- 3-hydroxycinnamic acid [periplasm] + H+ [periplasm] ⇌ 3-hydroxycinnamic acid [cytosol] + H+ [cytosol]. 3-hydroxycinnamic acid transport via proton symport, reversible (periplasm), encoded by WP_091215863.1.
- H+ [periplasm] + Hexanoate (n-C6:0) [periplasm] ⇌ H+ [cytosol] + Hexanoate (n-C6:0) [cytosol]. Hexanoate transport via proton symport, reversible (periplasm), no gene assigned.
- 3-(3-hydroxy-phenyl)propionate [periplasm] + H+ [periplasm] ⇌ 3-(3-hydroxy-phenyl)propionate [cytosol] + H+ [cytosol]. 3-(3-hydroxyphenyl)propionate transport via proton symport, reversible (periplasm), encoded by WP_091215863.1.
- H+ [periplasm] + Hypoxanthine [periplasm] → H+ [cytosol] + Hypoxanthine [cytosol]. Hypoxanthine transport in via proton symport (periplasm), encoded by WP_091218500.1.
- H+ [periplasm] + Isocitrate [periplasm] ⇌ H+ [cytosol] + Isocitrate [cytosol]. ICITt kt, encoded by WP_091213935.1.
- Myo-Inositol [periplasm] + Sodium [periplasm] → Myo-Inositol [cytosol] + Sodium [cytosol]. Na+/myo-inositol symporter (periplasm), encoded by WP_091212509.1.
- H+ [periplasm] + Inosine [periplasm] ⇌ H+ [cytosol] + Inosine [cytosol]. Inosine transport in via proton symport (periplasm), no gene assigned.
- H+ [periplasm] + L-Lactate [periplasm] ⇌ H+ [cytosol] + L-Lactate [cytosol]. L-lactate reversible transport via proton symport (periplasm), encoded by WP_091214440.1 or WP_091221837.1.
- H+ [periplasm] + Mn2+ [periplasm] → H+ [cytosol] + Mn2+ [cytosol]. Manganese (Mn+2) transport in via proton symport (periplasm), encoded by WP_091221210.1.
- ATP [cytosol] + H2O [cytosol] + 1,2-didodecanoyl-sn-glycerol 3-phosphate [cytosol] → ADP [cytosol] + H+ [cytosol] + Phosphate [cytosol] + 1,2-didodecanoyl-sn-glycerol 3-phosphate [periplasm]. Phosphatidate transport via ABC system (n-C12:0, periplasm), encoded by WP_091217196.1.
- Sodium [periplasm] + Phenylacetic acid [periplasm] ⇌ Sodium [cytosol] + Phenylacetic acid [cytosol]. Phenylacetic acid transport via sodium symport MSF, no gene assigned.
- ATP [cytosol] + H2O [cytosol] + Phosphatidylethanolamine (didodecanoyl, n-C12:0) [cytosol] → ADP [cytosol] + H+ [cytosol] + Phosphate [cytosol] + Phosphatidylethanolamine (didodecanoyl, n-C12:0) [periplasm]. Phosphatidylethanolamine transport via ABC system (n-C12:0, periplasm), encoded by WP_091217196.1 or WP_091218467.1.
- ATP [cytosol] + H2O [cytosol] + Phosphatidylethanolamine (ditetradecanoyl, n-C14:0) [cytosol] → ADP [cytosol] + H+ [cytosol] + Phosphate [cytosol] + Phosphatidylethanolamine (ditetradecanoyl, n-C14:0) [periplasm]. Phosphatidylethanolamine transport via ABC system (n-C14:0, periplasm), encoded by WP_091217196.1.
- ATP [cytosol] + H2O [cytosol] + Phosphatidylethanolamine (ditetradec-7-enoyl, n-C14:1) [cytosol] → ADP [cytosol] + H+ [cytosol] + Phosphate [cytosol] + Phosphatidylethanolamine (ditetradec-7-enoyl, n-C14:1) [periplasm]. Phosphatidylethanolamine transport via ABC system (n-C14:1, periplasm), encoded by WP_091217196.1.
- ATP [cytosol] + H2O [cytosol] + Phosphatidylethanolamine (dihexadecanoyl, n-C16:0) [cytosol] → ADP [cytosol] + H+ [cytosol] + Phosphate [cytosol] + Phosphatidylethanolamine (dihexadecanoyl, n-C16:0) [periplasm]. Phosphatidylethanolamine transport via ABC system (n-C16:0, periplasm), encoded by WP_091217196.1 or WP_091218467.1.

================================

*WHAT IS EXPECTED*: Reproduce the entries above exactly, but only the lines between the line holding "- H+ [periplasm] + Isocitrate" and the line holding "- ATP [cytosol] + H2O [cytosol] + 1,2-didodecanoyl-sn-glycerol", inclusive.

*SOLUTION FOR THIS EXERCISE*:
- H+ [periplasm] + Isocitrate [periplasm] ⇌ H+ [cytosol] + Isocitrate [cytosol]. ICITt kt, encoded by WP_091213935.1.
- Myo-Inositol [periplasm] + Sodium [periplasm] → Myo-Inositol [cytosol] + Sodium [cytosol]. Na+/myo-inositol symporter (periplasm), encoded by WP_091212509.1.
- H+ [periplasm] + Inosine [periplasm] ⇌ H+ [cytosol] + Inosine [cytosol]. Inosine transport in via proton symport (periplasm), no gene assigned.
- H+ [periplasm] + L-Lactate [periplasm] ⇌ H+ [cytosol] + L-Lactate [cytosol]. L-lactate reversible transport via proton symport (periplasm), encoded by WP_091214440.1 or WP_091221837.1.
- H+ [periplasm] + Mn2+ [periplasm] → H+ [cytosol] + Mn2+ [cytosol]. Manganese (Mn+2) transport in via proton symport (periplasm), encoded by WP_091221210.1.
- ATP [cytosol] + H2O [cytosol] + 1,2-didodecanoyl-sn-glycerol 3-phosphate [cytosol] → ADP [cytosol] + H+ [cytosol] + Phosphate [cytosol] + 1,2-didodecanoyl-sn-glycerol 3-phosphate [periplasm]. Phosphatidate transport via ABC system (n-C12:0, periplasm), encoded by WP_091217196.1.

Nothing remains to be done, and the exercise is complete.